--- DATA TO EXAMINE Enclosed Below ---

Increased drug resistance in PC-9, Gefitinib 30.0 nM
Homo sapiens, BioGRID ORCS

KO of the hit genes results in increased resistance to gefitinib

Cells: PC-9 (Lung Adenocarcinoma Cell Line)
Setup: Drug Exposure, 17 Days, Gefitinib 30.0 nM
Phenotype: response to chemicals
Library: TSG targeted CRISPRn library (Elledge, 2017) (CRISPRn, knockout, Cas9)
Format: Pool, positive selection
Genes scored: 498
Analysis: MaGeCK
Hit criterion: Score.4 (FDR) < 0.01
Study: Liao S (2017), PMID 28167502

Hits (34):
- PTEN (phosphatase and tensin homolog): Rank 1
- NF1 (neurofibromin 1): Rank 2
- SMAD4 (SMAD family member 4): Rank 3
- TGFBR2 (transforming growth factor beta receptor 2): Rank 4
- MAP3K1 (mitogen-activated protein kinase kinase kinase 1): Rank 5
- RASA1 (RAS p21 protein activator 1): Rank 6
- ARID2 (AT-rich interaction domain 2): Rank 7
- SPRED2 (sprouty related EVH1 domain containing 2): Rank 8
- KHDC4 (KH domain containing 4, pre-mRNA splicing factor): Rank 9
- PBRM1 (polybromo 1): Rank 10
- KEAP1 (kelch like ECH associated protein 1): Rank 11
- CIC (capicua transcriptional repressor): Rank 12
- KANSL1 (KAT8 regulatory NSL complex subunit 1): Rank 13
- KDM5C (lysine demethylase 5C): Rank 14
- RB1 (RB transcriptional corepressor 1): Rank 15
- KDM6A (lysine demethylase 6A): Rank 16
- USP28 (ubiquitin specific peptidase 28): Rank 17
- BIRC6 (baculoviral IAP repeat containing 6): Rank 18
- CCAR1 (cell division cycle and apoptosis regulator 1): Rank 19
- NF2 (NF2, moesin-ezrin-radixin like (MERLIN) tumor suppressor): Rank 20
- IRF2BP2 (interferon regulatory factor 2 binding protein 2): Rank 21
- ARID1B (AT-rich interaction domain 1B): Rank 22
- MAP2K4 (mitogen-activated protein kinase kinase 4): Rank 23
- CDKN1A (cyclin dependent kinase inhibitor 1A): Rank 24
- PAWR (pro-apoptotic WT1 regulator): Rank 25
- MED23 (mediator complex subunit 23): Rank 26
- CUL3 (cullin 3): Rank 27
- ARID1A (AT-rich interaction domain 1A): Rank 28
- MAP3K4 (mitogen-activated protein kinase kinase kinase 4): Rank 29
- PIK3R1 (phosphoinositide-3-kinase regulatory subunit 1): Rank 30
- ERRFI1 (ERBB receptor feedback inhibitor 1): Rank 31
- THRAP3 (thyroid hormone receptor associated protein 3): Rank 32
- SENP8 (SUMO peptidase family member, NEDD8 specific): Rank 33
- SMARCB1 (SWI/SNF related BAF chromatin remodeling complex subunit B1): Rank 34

--- End of Enclosed DATA TO EXAMINE ---
--- DATA TO EXAMINE Enclosed Below ---

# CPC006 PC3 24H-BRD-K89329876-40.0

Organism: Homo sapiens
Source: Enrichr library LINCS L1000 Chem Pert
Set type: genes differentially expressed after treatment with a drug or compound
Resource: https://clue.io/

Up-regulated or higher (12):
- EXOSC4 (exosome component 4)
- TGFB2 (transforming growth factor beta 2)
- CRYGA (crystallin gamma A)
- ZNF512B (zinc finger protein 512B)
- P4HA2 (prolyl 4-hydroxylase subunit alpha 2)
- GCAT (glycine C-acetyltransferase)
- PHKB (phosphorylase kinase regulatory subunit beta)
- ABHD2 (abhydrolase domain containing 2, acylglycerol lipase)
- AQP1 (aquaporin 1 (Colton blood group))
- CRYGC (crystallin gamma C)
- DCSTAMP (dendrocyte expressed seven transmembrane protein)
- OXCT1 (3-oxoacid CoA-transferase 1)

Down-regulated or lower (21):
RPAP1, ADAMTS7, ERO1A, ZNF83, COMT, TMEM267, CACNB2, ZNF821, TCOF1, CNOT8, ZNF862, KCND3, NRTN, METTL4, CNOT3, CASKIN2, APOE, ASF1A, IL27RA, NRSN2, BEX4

--- End of Enclosed DATA TO EXAMINE ---

*PROBLEM REQUIREMENTS*. Work out how many lines of the records contain "kinase", and reply with the number alone.

*EXERCISE RESULT*. 6